The Throne of Weird: A Tribute to Mr. Kelsch

April 29, 2020

 

Mr. Kelsch, my coffee chugging, slightly balding, diagnosed hyperactive, fourth grade teacher with a gravelly loudspeaker of a voice, strode into the classroom. (rapidly, of course) He hit play on the tape deck, then leapt onto the counter in front of the wide expanse of windows. His silhouette faced the bright light of the late afternoon and we, the students, held our breath in anticipation of what could not possibly be predicted. We had learned early that school year the wild one in front of us lived beyond the laws of predictability.

“Awimaweh, awimaweh, awimaweh, awimaweh,” chanted the tape deck. We watched with wide eyes and rapt attention as his knee began to bend and bounce. His tushy tipped from side to side. I believe all who were present would insist that they had never seen a less sexual tushy tip in their entire lives. His bouncing bottom soon shifted into an animated variation of Saturday Night Fever. 

The song shifted and so did Mr. Kelsch as he sang out in a strained yet feverish falsetto. 

“In the jungle, the mighty jungle, the lion sleeps tonight!”

 

 

Suddenly the expansive counter became too meager a stage for one so wily. Mere elevation would not satisfy and Mr. Kelsch began zipping around the room. Chairs were strewn across the floor and the occasional student was roped into being a dance partner. (less tushy, more ho down) The desks had been bundled together into fours and now served as square stages born to be trampled, shimmied upon, and sung from viciously. He made his way to each foursome and boogied for our delight. He wiggled, gesticulated, and squeezed his eyes closed to wail along more emphatically. 

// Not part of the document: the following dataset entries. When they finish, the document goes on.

Gene set: CPC012 PC3 6H-BRD-A43155244-10.0
Species: Homo sapiens
Database: Enrichr library LINCS L1000 Chem Pert
Set type: genes differentially expressed after treatment with a drug or compound
Resource: https://clue.io/

Up-regulated or higher (98):
GRK6, CLEC16A, CD44, CALM3, DMAC2, HSPH1, DVL1, NFIB, TMEM97, MAP2K2, RFX1, AKAP9, CALCRL, POU5F1P4, BTD, POLG2, CCND2, ANGEL2, ODR4, MAN2B1, INKA2, NR0B2, NCR3, ZZEF1, ARID4B,
PRCP, ABI2, HFE, C21orf91, RITA1, IFI44L, TAF1A, MPIG6B, APOE, ZNF512B, FOXC2, WSB2, CCL25, NREP, IGF2R, HNF4G, DCLK1, ATP2C1, HHLA1, NR0B1, UBQLN2, CCR1, C5, DAP, PLXNA1,
AKAP8L, CYP2R1, RAD50, ALG12, BSPRY, HSP90B1, PTMA, UBE3B, PTBP2, MAP3K7CL, TGFB2, PHGDH, DTL, GYG2, CENPC, CFH, NBR1, ADH5, FAM168B, CEP104, SMC1A, PTK2B, ALDH18A1, CCL17, OR10H2,
MELK, FABP5, C11orf71, DICER1, MSX1, AAK1, EPOR, BAZ2A, LAMC3, CCDC59, HOMER2, WNT7A, VWA7, ERG, MTMR7, ELAC2, ZNF586, FNBP1, AURKA, P4HA2, SPPL2B, EML3, PLXDC1

Down-regulated or lower (86):
ACO2 ADRB3 AKT1 ALOX5AP AMACR APC2 AQP1 ARID5B ARPC2 ASAP2 ASB1 ASMT ATF1 ATP11A ATP12A ATP2B1 B4GALT4 BAHCC1 BBS10 BHLHE40 BICD2 BMP3 BNIP3L C10orf95 CAD
CALM1 CARMIL1 CCDC33 CCDC40 CCL18 CCL5 CD46 CDKN2D CDT1 CEP85 CLDN7 COPB2 CROCCP3 DAXX DCAF6 DCP1A DCPS DDX3X DHRS2 DICER1 DLEC1 DNASE1L1 DPYD DRAM1 EBP
EGFR EHMT1 FERMT2 FMO2 FOXF1 GATA2 GFAP GGA2 HBP1 HCN2 HNRNPH3 HTR3A KIF14 LPGAT1 LSM14A LSR MAPKAPK2 MFSD1 MST1R NALF2 NFKBIE NOP14-AS1 NOS3 NRAS NRF1
NRSN2 OR2B2 OXA1L PAX8 PCM1 PDE4DIP PPP2R5D RFX5 SH3BP5 TLE6 USP6NL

“Awweeeeeeeeeeeee-ee-eeee-eee a we umbumbawaaaay!” We all joined in for the crescendo. Something clicked inside my nine year old brain. Here was someone acting crazy, dancing on top of desks, singing in poor pitch at high volume and breaking social mores. I’m sure many would question his antics, the mayhem and the booty shaking for children, but for me this was revolutionary. Mr. Kelsch was a straight up weirdo, and I loved him all the more for it. We all did. This was not an isolated or a rare display of passionate oddity. In this classroom, in that moment, there was no fear of being disciplined or rejected for being too loud, too out there, too enthused. Mr. Kelsch was the oddest of all. He was our king and we worshiped at the throne of his weirdness.

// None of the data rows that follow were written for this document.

CPC006 HCC15 6H-calpeptin-10.0
Homo sapiens, Enrichr library LINCS L1000 Chem Pert

Set type: genes differentially expressed after treatment with a drug or compound
Resource: https://clue.io/

Up-regulated or higher (96):
AAK1, ABHD6, ABI2, ACTB, AHCYL2, ALDH3A2, ANK1, ANK2, AP3S2, APBB2, ARFGEF1, ATN1, BRD3OS, CAPN9, CAPRIN1, CARHSP1, CCND1, CDC14A, CDC42, CDH3, DENR, DSN1, EPS8, FBXO11, FOXM1,
FSD1, FUBP1, GCLC, GPD2, GRIN1, H2AX, HLA-F-AS1, HTR3A, HUNK, HUS1, IDH3A, IDUA, IGHM, IL16, INO80B, IRS4, ITGB3, KAT7, KCNJ13, KERA, KHDRBS3, KLHL26, KRT31, LHX1, MAP2K2,
MEIS3P1, MPP3, MSX1, MTCL1, MTMR7, NAV2, NBR1, NCR3, NPAS2, NPBWR2, NPM1, NPRL3, NR2F6, NUP210, OSBPL7, P2RY14, P2RY2, PGRMC1, PLXNB2, PMPCA, PNLIPRP2, PPP2R5D, PRDM2, PRY, PSG3,
PTMA, PTPN12, RAD50, RARB, RELB, SIGLEC8, SOS2, SPICE1, ST3GAL6, SYNRG, TAPBPL, TAX1BP1, TBC1D13, THAP9, TLK2, TM4SF1, TRPM3, TWF2, XK, ZNF10, ZNF646

Down-regulated or lower (51):
- SPATA6 (spermatogenesis associated 6)
- ASIC2 (acid sensing ion channel subunit 2)
- ARID1A (AT-rich interaction domain 1A)
- CR2 (complement C3d receptor 2)
- DYNLL1 (dynein light chain LC8-type 1)
- ADAM18 (ADAM metallopeptidase domain 18)
- UTP25 (UTP25 small subunit processome component)
- EIF2S2 (eukaryotic translation initiation factor 2 subunit beta)
- ALDOB (aldolase, fructose-bisphosphate B)
- CCL19 (C-C motif chemokine ligand 19)
- ERLIN1 (ER lipid raft associated 1)
- PPP2R3C (protein phosphatase 2 regulatory subunit B''gamma)
- ASS1 (argininosuccinate synthase 1)
- IDE (insulin degrading enzyme)
- DSP (desmoplakin)
- GPAA1 (glycosylphosphatidylinositol anchor attachment 1)
- TIPARP (TCDD inducible poly(ADP-ribose) polymerase)
- ELK4 (ETS transcription factor ELK4)
- CORIN (corin, serine peptidase)
- EDDM3B (epididymal protein 3B)
- CALML5 (calmodulin like 5)
- ADRB3 (adrenoceptor beta 3)
- DYNLT1 (dynein light chain Tctex-type 1)
- CCNF (cyclin F)
- CDKN1C (cyclin dependent kinase inhibitor 1C)
- FBLN1 (fibulin 1)
- CDHR1 (cadherin related family member 1)
- ARL2BP (ARF like GTPase 2 binding protein)
- AP3D1 (adaptor related protein complex 3 subunit delta 1)
- ADRA2A (adrenoceptor alpha 2A)
- APOA1 (apolipoprotein A1)
- ERBIN (erbb2 interacting protein)
- CTDP1 (CTD phosphatase 1)
- GAP43 (growth associated protein 43)
- AURKA (aurora kinase A)
- LYRM1 (LYR motif containing 1)
- REX1BD (required for excision 1-B domain containing)
- AP1M2 (adaptor related protein complex 1 subunit mu 2)
- RETREG2 (reticulophagy regulator family member 2)
- EPHA7 (EPH receptor A7)
- EIF2B3 (eukaryotic translation initiation factor 2B subunit gamma)
- CTDSP1 (CTD small phosphatase 1)
- ATF4 (activating transcription factor 4)
- ATP5MJ (ATP synthase membrane subunit j)
- AVPR1B (arginine vasopressin receptor 1B)
- ARFRP1 (ARF related protein 1)
- FAM20B (FAM20B glycosaminoglycan xylosylkinase)
- CIB2 (calcium and integrin binding family member 2)
- BPESC1 (blepharophimosis, epicanthus inversus and ptosis candidate 1)
- GLUL (glutamate-ammonia ligase)
- GNA15 (G protein subunit alpha 15)
# CALR

Organism: Homo sapiens
Source: Enrichr library LINCS L1000 CRISPR KO Consensus Sigs
Set type: genes differentially expressed after knockdown, knockout, mutation or overexpression of the named gene
Resource: https://maayanlab.cloud/sigcom-lincs/#/Download

Up-regulated or higher (245):
ACAT1 ACSL4 ADARB1 ADCY7 ADH1B ALG8 ANKS1A ANPEP APOC1 ARHGAP19 ARMCX1 ASPM ASS1 ATMIN ATP11B AZGP1 BAHCC1 BCHE BEX3 BNC2 BUB1 C2CD5 C4BPA CACNA2D2 CAMK2B
CASP1 CAVIN3 CBS CCL5 CCNB1 CCNF CCP110 CCR2 CD300A CD302 CD320 CD36 CD48 CD93 CDC20 CDC7 CDH1 CDKN2C CEBPA CELF2 CENPE CEP170 CES1 CHEK2 CHN2
CHRDL1 CHST12 CITED1 CKAP2 CKAP4 CLDN3 CLGN COL3A1 CPA3 CPE CPVL CRY1 CTSK CX3CR1 CXCL12 CXCL14 CXCL9 DCN DCPS DCXR DDX3Y DEGS1 DEK DENND1B DEPDC1
DIPK1A DLGAP5 DNMT3B DPYD EIF1AY EIF4E ELOVL5 EMP2 EXPH5 EXT1 F12 FABP4 FAM216A FASN FBLN1 FCER1A FGL2 FKBP10 FOXM1 FRZB GABRE GAS1 GGH GYG1 HABP2
HBB HBD HLA-DPA1 HLA-DPB1 HMMR HSD17B6 HSPA13 IGF1 IGFBP2 INPP5A INSIG1 ITGA4 JCHAIN KCTD12 KDM5D KIF14 KIF15 KIF18B KIF1A KIF20A KLRB1 LAMC1 LBR LCP2 LEPR
LGALS3BP LIMCH1 LMNB1 LPAR6 LPL LRRC8D LSM5 LSP1 LUM LYPLA1 MAGEA3 MAOA MBP MECOM MPHOSPH9 MS4A6A MXRA8 MYBL1 MYO1F NAV2 NAV3 NCAPD3 NEFH NELL2 NETO2
NMU NSD2 OLFM1 OTULINL PAK1 PBK PBX3 PCCB PCP4 PDGFRA PDGFRL PDLIM3 PER3 PIK3CD PJA2 PKIA PLA2G2A PLAC8 PLAT PLEK PLXNC1 POLE2 POLR3B POSTN PPP2R1B
PRC1 PRDX2 PRKAR2B PRR7 PTGER4 PTGIS PTGS2 PTN PTP4A2 PTPRC PTTG1 PYCARD RAD21 RAD23B RAD51AP1 RARRES2 RB1 RGS4 RPA3 RPS4Y1 RSBN1 RTN1 RTN2 RXRA SAMSN1
SCUBE2 SEMA4C SERPINE2 SERPINF1 SERPING1 SFRP4 SIDT2 SLC25A15 SLC2A4RG SLC37A4 SLC43A3 SLIT2 SLPI SPDL1 SPON2 SRGN SSX2IP STAU2 STK10 SUB1 SUZ12 TAF5 TARBP1 TARDBP THAP12
TIMP3 TMEM106C TMEM123 TMEM158 TMEM176B TMT1A TMX4 TSPAN7 TXNDC9 TYROBP UBE2N USP9Y WIPF1 WWC3 XK XYLT1 ZBTB18 ZCCHC24 ZIC1 ZW10

Down-regulated or lower (246):
PSAP, ARPP19, SLC7A11, NR0B1, RNASET2, KLF4, OFD1, SIK1, MVP, PI3, RBKS, S100A11, AKR1C3, ITGA6, MAN2A1, FGF13, CXCL5, EGR1, CXCL8, GSTP1, NLRP2, TNFAIP1, CXCL2, PLPP3, EMX2,
TNFRSF10B, CEACAM1, ABLIM1, TCTN2, TGFA, OSBPL2, KRT6A, KCNN4, NEBL, RAB25, POLD4, GCNT3, GADD45A, RGS13, CHI3L2, PMEPA1, ZDHHC11, MAP1LC3B, NDP, FUCA1, TFF2, ISG20, ZBTB38, SULT1C2, EIF2S3,
AREG, IER3, MCL1, CEBPB, PCDH9, MT1X, CRCT1, TSPAN8, GPR137B, PAPSS2, MT1F, EZR, DRC9, KLF6, CCN2, UBE2L6, RGCC, YBX3, TFF1, ETNPPL, PDK4, BBOX1, ID3, FDXR, STAG3,
CYP24A1, FN1, CST1, TM4SF20, GPRC5A, AKAP12, FOXC1, CD40, KCNN3, SCGB2A1, EREG, CD99, NBPF10, ECM1, ENC1, DAPK1, INAVA, SIRT3, ZMAT3, ANO1, SERPINA5, CLDN1, IRS1, RAB11FIP1, CYP26B1,
F2RL1, MUC5B, MT1M, SPRR2B, CTSH, STOM, CEBPZ, PCNA, KYNU, SERPINB5, GRN, S100A10, SCGB2A2, RHOB, GSN, GMDS, MYO5C, SAT1, CD79A, ASCC1, SALL1, SMOX, ADM, PFKP, NQO1,
BID, PERP, GOLM1, POU2AF1, QPCT, HOMER3, SERPINB7, RFTN1, P4HA2, RBMS1, ABHD6, LBH, CCNB1IP1, CDH13, PRDX1, MAP7, RAB9A, AMIGO2, DLX5, BAMBI, LGALS2, STXBP2, SLC6A14, HMOX1, SH3BGR,
RAB40B, TNIP1, KRAS, FOXG1, APOL2, GAPDH, DNAJA1, EGR3, SLC47A1, CEACAM6, MEF2C, CRIP1, S100A14, AIM2, GLUL, ITGB4, SMAD3, GADD45B, PMAIP1, TNFAIP2, MAFB, EGR2, JAK1, RELB, CCN1,
SOX9, EMP1, DKK3, PEG3, SCGB1D2, MET, KRT81, MSX1, SERPINB2, DKK1, ABCC3, ELF1, CEACAM5, SGK1, CLDN10, DNAJB1, DLG5, CTSA, ALDH1A1, S100A7, MUC5AC, PLAUR, DSP, SERPINB1, SERPINA3,
BHLHE41, CHST15, AGR2, UFM1, TPD52L1, CAMK2N1, RAMP1, GLG1, GABRP, S100P, FTH1, BMP2, NFATC3, AQP4, DYNC1I1, CXCL3, HMGCS1, IARS2, HSPH1, HSPA1A, EIF5, TUBB2A, CRISP3, HOPX, TIPARP,
COCH, BAALC, ATF3, SLC39A14, IL17RB, MAOB, LTF, UPK1B, YTHDF1, CDKN1A, CSTB, LAMC2, OXSR1, BIK, MARCKSL1, MT1G, SLC1A1, LY6D, SRC, SLC3A2, CCK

Mr. Kelsch, by being exactly himself, a passionate, story telling, kick-ball playing, intensely energetic fourth grade teacher, wrote me an unofficial hall pass. The hall pass read: 

“Anika has Mr. Kelsch’s permission to be energetic, loud, and dramatic. She never has to stop playing kick ball or telling stories. She can grow up and still play like a child. Anika has the formal permission of the universe to be weird as hell, obnoxious as all get out, and as childish as she dares to be on any given day.”

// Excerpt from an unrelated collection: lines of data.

28d AM
Rattus norvegicus, Enrichr library TG GATES 2020

Set type: genes differentially expressed in rat or human cells and tissues after a compound
Resource: https://toxico.nibiohn.go.jp/english/

Genes (743):
Aadac, Abat, Abca1, Abca8, Abcb1a, Abcc3, Abcc6, Abcc8, Abcg1, Abcg2, Abhd1, Abhd2, Abhd5, Abhd6, Ablim1, Ablim3, Abtb3, Acacb, Acad11, Acat2, Acbd6, Ackr3, Acmsd, Aco1, Aco2,
Acot1, Acot2, Acot3, Acot4, Acot7, Acot9, Acsm2, Acsm5, Acss2, Adam11, Adam15, Adamts1, Adamts9, Adamtsl4, Adck5, Adgrv1, Adipor2, Adora2b, Aen, Afm, Afp, Agmat, Agmo, Agpat3, Aig1,
Akr1b7, Akr1c3, Aldh1a1, Aldh1a7, Aldh1b1, Aldh1l1, Aldh1l2, Aldoa, ALDR5, AMD2, Amot, Ankh, Ankrd46, Ano10, Ano7, Anxa7, Dao, Ap1s2, Apex1, Apip, Aplnr, Apoa4, Apoc2, Apon, App,
Aqp8, Por, Arhgap11a, Arhgef28, Arhgef3, Arl6ip1, Armcx3, Arpp19, Arrdc4, Asah1, Asb5, Asns, Atosa, Atox1, Atp11a, Atp1b1, Atp2b2, Atp6v0a2, Atp8b1, Atxn1l, B2m, B3gnt2, Bbox1, Bdh1, Bex3,
Bhlha15, Birc2, Bmf, Btg2, Bub1, C1rl, C2cd2, C2h4orf46, C8h11orf52, C8h11orf65, Ca3, Ca5b, Cabcoco1, Capn2, Caprin1, Castor2, Cav2, Ccdc125, Ccdc62, Ccdc85c, Ccnb1, Ccnb2, Ccnd1, Ccnf, Cd14,
Cd163, Cd300a, Cd320, Cd99l2, Cdc20, Cdc50b, Cdca3, Cdh17, Cdkn1a, Cdkn3, Cela1, Cenpk, Cfd, Cflar, Chd1l, Chek1, Chmp4c, Ciao2b, Cib2, Cidea, Cimap1b, Clcn6, Clec2d2l2, Clmb, Cln8,
Colq, Clybl, Cmtm6, Cmtm8, Cmya5, Cndp1, Col12a1, Col1a1, Col1a2, Col3a1, Col5a2, Col6a3, Col8a1, Commd6, Comtd1, Cops9, Copz2, Coq10a, Coro1a, Cpq, Cpt1b, Cpt2, Crat, Creb3l1, Crem,
Crls1, Crot, Cry1, Crybg2, Cryl1, Crym, Csrp1, Csrp2, Ctdspl, Ctf1, Ctr9, Ctsd, Ctse, Cux2, Cxcl12, Cyb5b, Cyp1a1, Cyp27a1, Cyp2a1, Cyp2c13, Cyp2d4, Cyp2f4, Cyp2j3, Cyp2j4, Cyp2t1,
Cyp2u1, Cyp3a23-3a1, Cyp4a1, Cyp4a3, Cyp4f17, Cyp51, Cystm1, Daam1, Dab1, Dact2, Dapk1, Dbi, Ddhd1, Decr1, Dennd2a, Dhdds, Dhfr, Dio1, Dixdc1, Dlgap5, Dmpk, Dnm1l, Dnmbp, Dpp7, Dsc2,
Dusp1, Ebna1bp2, Ebpl, Ech1, Echdc1, Eci1, Ect2, Ednra, Eef2k, Efna1, Egr1, Ehbp1, Lbp, Ehhadh, Eif2ak3, Eif2b3, Elapor1, Elovl2, Elovl5, Elovl6, Enc1, Enpp2, Epcam, Epha3, Erg28, Ergic1,
Eva1a, Exosc3, Extl1, Fabp5, Fabp7, Fads1, Fads2, Fam13a, Fam89a, Fbln5, Fbn1, Fbxl4, Fbxo46, Fcmr, Fdps, Fdx2, Fga, Fgf1, Fkbp11, Flvcr2, Fmo3, Fn3k, Fndc4, Fnip1, Folr2,
Foxa1, Foxh1, Foxk2, Frmd4b, Fsaf1, Gaa, Gadd45b, Gale, Gbp7, Gde1, Ggt1, Gla, Gls2, Glyatl2, GM13377, Gmcl1, Gnb5, Gnmt, Gnpda1, Got1, Gpam, Gpat4, Gpd1l, Gpld1, Gpnmb,
Gpr108, Gprasp3, Gpx2, Gramd2b, Grb7, Grtp1, Gsap, Gsta3, Gtf3a, Gucy1b2, Gulo, H6pd, Hadha, Hadhb, Hao1, Hao2, Hdac2, Hdc, Helz2, Hhex, Hjv, Hlcs, Hmgcl, Hmmr, Hmox1,
Hsd11b1, Hsd11b2, Hsd17b7, Hsdl2, Hyal3, Hykk, Ier2, Ifit2, Igdcc3, IGF1SL2, Igf2r, Igfals, Igfbp1, Igfbp2, IGHM, Il17ra, Il2rg, Il33, Il6st, Ildr2, Impa2, Inhba, Inhbe, Insig2, Ipo5,
Irs2, Irs3, Isg20, Junb, Kiaa0040, Kif20a, Kif21a, Kifc3, Klf10, Klf11, Krt23, Kynu, Lactb2, Larp4b, Cdk1, Ldhd, Lepr, Lgals1, Lgals3, Lgsn, Lima1, Limk2, Lims2, Lin7a, Lipa,
Lix1l, LOC100912469, LOC102546784, LOC102550246, LOC102550606, LOC102552343, LOC102553917, LOC102554398, LOC102555635, LOC134484068, LOC501038, LOC684841, Lox, Loxl2, Lpcat3, Lratd2, Lrig1, Lrp3, Lrpprc, Lrrfip1, Lrtm2, Ltbp4, Ly75, Lyrm1, Lysmd4,
Mafb, Manba, Maob, Map2k6, Map4k4, Mapkapk2, Mbnl3, Mcm10, Mcpt1, Mcrip2, Me1, Mertk, Mgst3, Mindy2, Miox, Mki67, Mllt3, Mlycd, Mmd2, Mme, Mmp15, Morc4, Mpdz, Mreg, Mrps18b,
Mrps33, Msra, Mtfp1, Mthfd1, Mthfr, Mtmr12, Mtmr7, Mttp, Mup4l1, MUP8, Mvk, Myadm, Mybl1, Myo1c, Myo5b, Nat8, Nbn, Ncam2, Nceh1, Nectin3, Neu2, Nfe2, Nfe2l1, Nfx1, Nipal2,
Nolc1, Nox4, Npas2, Npdc1, Npl, Nr1d1, Nr1d2, Nr3c1, Nrbp2, Nrep, Nrg1, Nt5c3b, Nt5e, Nupr1, Nusap1, Obp3, Ocln, Olr59, Orai1, Orc3, Omd, Pabpc1l2a, Pafah1b3, Pak1ip1, Pank1,
Parp6, Parp9, Parvb, Pck1, Pclaf, Pctp, Pdcd4, Pdcl3, Pde4b, Pde7a, Pdgfrb, Pdha1, Pdhx, Pdk4, Pdp2, Pdzd4, Pelo, Per3, Pex11a, Pgrmc2, Pgs1, Phgdh, Phlda3, Phtf1, Pi4k2b,
Pik3c2g, Pik3c3, Pira2, Pklr, Pla1a, Pla2g12a, Plaat3, Plbd1, Pld1, Pld3, Plekha6, Plekhb1, Plekhf1, Plin2, Plin3, Plscr1, Plvap, Pm20d2, Pmepa1, Pmm1, Pnpla3, Polg, Poteml2, Ppcs, Ppih,
Ppm1k, Ppp1r12a, Ppp2r1b, Ppp2r2a, Ppp2r2d, Ppp2r5e, Ppp3r1, Prc1, Prcp, Prelid2, Prlr, Prmt2ip, Prpsap1, Prr5, Psat1, Psma7, Pter, Ptgis, Ptprf, Pttg1, Qpct, R3hdm2, Rab30, Rab3a, Rad51b,
Rapgef4, Raph1, Rbp7, Rcan1, Rdh5, Rffl, Rgs16, Rhof, Rhpn2, Rida, Ripply1, Rnf144a, Rnf169, Rnf19a, Rrp7a, RT1-Da, RT1-Db1, Rtn4, Rxrg, S100a4, S100a6, S1pr2, Sall1, Sbspon, Sc5d,
Scap, Sds, Secisbp2l, Selenop, Serpina3m, Serpina6, Serpina7, Sesn1, Sestd1, Sez6, Sfmbt2, Sgcb, Sh3yl1, Siae, Sigmar1, Sik2, Simc1, Skil, Slc10a2, Slc13a3, Slc13a4, Slc17a2, Slc17a4, Slc1a2, Slc22a23,
Slc22a25, Slc22a30, Slc22a5, Slc22a7, Slc22a8, Slc25a15, Slc25a21, Slc25a23, Slc25a25, Slc25a48, Slc25a51l1, Slc27a2, Slc27a5, Slc29a1, Slc2a1, Slc37a4, Ca1, Slc43a2, Slc44a1, Slc44a4, Slc46a1, Slc4a4, Slc6a6, Slc7a5, Slc7a7,
Slco1a4, Slco3a1, Sltm, Slx4, Snx21, Xdh, Sorl1, Sox13, Spc24, Spc25, Spin2b, Spmip11, Spon2, Spsb4, Sqle, Sri, Ssx2ip, St6galnac4, St8sia1, St8sia3, Stac3, Stambpl1, Stap2, Stbd1, Stk24,
Suclg1, Sult1e1, Sult2a2, Dst, Sult2a6, Sult4a1, SUPT3, Syf2, Sync, Syne2, Synj2, Synpo, Tapbp, Tbcc, Tbx3, Tceal9, Tcf19, Tcf7l1, Tent4a, Tent5c, Tfap4, Tfrc, Tgm1, Thoc5, Thumpd1, Timm10b,
Tlcd1, Tle3, Tm7sf2, Tm7sf3, Tmem11, Tmem123, Tmem14c, Tmem150c, Tmem163, Tmem64, Tmem86a, Tnfrsf1b, Tnfrsf9, Tnfsf13, Tns2, Top2a, Tor3a, Tpd52l1, Tpst1, Traf1, Trib1, Trim2, Trim24, Trim36, Trim5,
Trmt61a, Tsc22d1, Tstd1, Tsx, Ttbk2, Tuba4a, Tubb4b, Tubb5, Txnip, Uap1l1, Ube2c, Ubxn2a, Ugcg, Uggt1, Ugp2, Ugt2a1, Ugt2b1, Ugt2b34, Ugt2b34l1, Vegfb, Vnn1, Vps37b, Vwa8, Wfdc21, Xiap,
Yars1, Yars2, Zbtb20, Zbtb21, Zdhhc2, Zdhhc23, Zfp287, Zfp36l2, ZFP750, Zfp758, Zfp777, Zfp821, Zfp90, Zmiz2, Zscan5b, Zwint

It was a GREAT permission slip. It shocked, shook, and broke my Montana shaped world.  The deviant and outlandish transfigured into viable options. I was suddenly given permission to be myself, overflowing with energy, feverishly desiring to perform and be seen, a sportsman and a show tune enthusiast all in the same body, hungry for all things ridiculous and thirsty to transcend the mundane. I’ve never been tested for ADHD, I just know I have more energy than your average bear. I think we’re all weird, but I personally was given permission in fourth grade to show people. I learned from watching my fourth grade teacher that if I didn’t fit in or stood out as goofy sometimes, people would still love me. They may even love me more for it.

Mr. Kelsch didn’t sit me down and explain this. He didn’t write it out and hand me the hall pass. If he had, I don’t think I would have remembered or believed him. Instead he lived it. He was unabashedly himself, an amazing, authentic human, who filled his classroom with laughter everyday. He did not play by the rules. For God’s sake, social studies could have been more accurately titled “story time.” By flying his freak flag proudly, he taught my young, impressionable mind, that I too could fly mine.  We’re allowed to be different from each other. I could be lovable and be me.

Learning what authenticity meant for me would take a lot longer than it took to write the permission slip, but I’ve kept the hall pass. To the unsung heroes, to the unabashed weirdos, to the diagnosed with awesomeness, THANK YOU! Thank you for teaching me with the way you live how free I have always been and how free I will always be to be me.

Now it is my turn. It is my task, my glory, and my pleasure to live the truth I’ve been taught. It’s my turn to dance on tables or out of bounds. It’s my task and my glory to sing at the top of my lungs to the songs of my choosing despite or even because others can hear me. I want my words and my life and my friendships and my work to all declare what Mr. Kelsch’s fourth grade class declared to me. It’s okay to be your freaky self here. Diagnosed or undiagnosed oddballs are welcome at my table, in my classroom, and in my heart. We are all weird in our own way and uncovering that weirdness makes living life unpredictably fun and exciting. Welcome home, magnificent ones! I worship at the throne of your weirdness. May my entire life be your hall pass.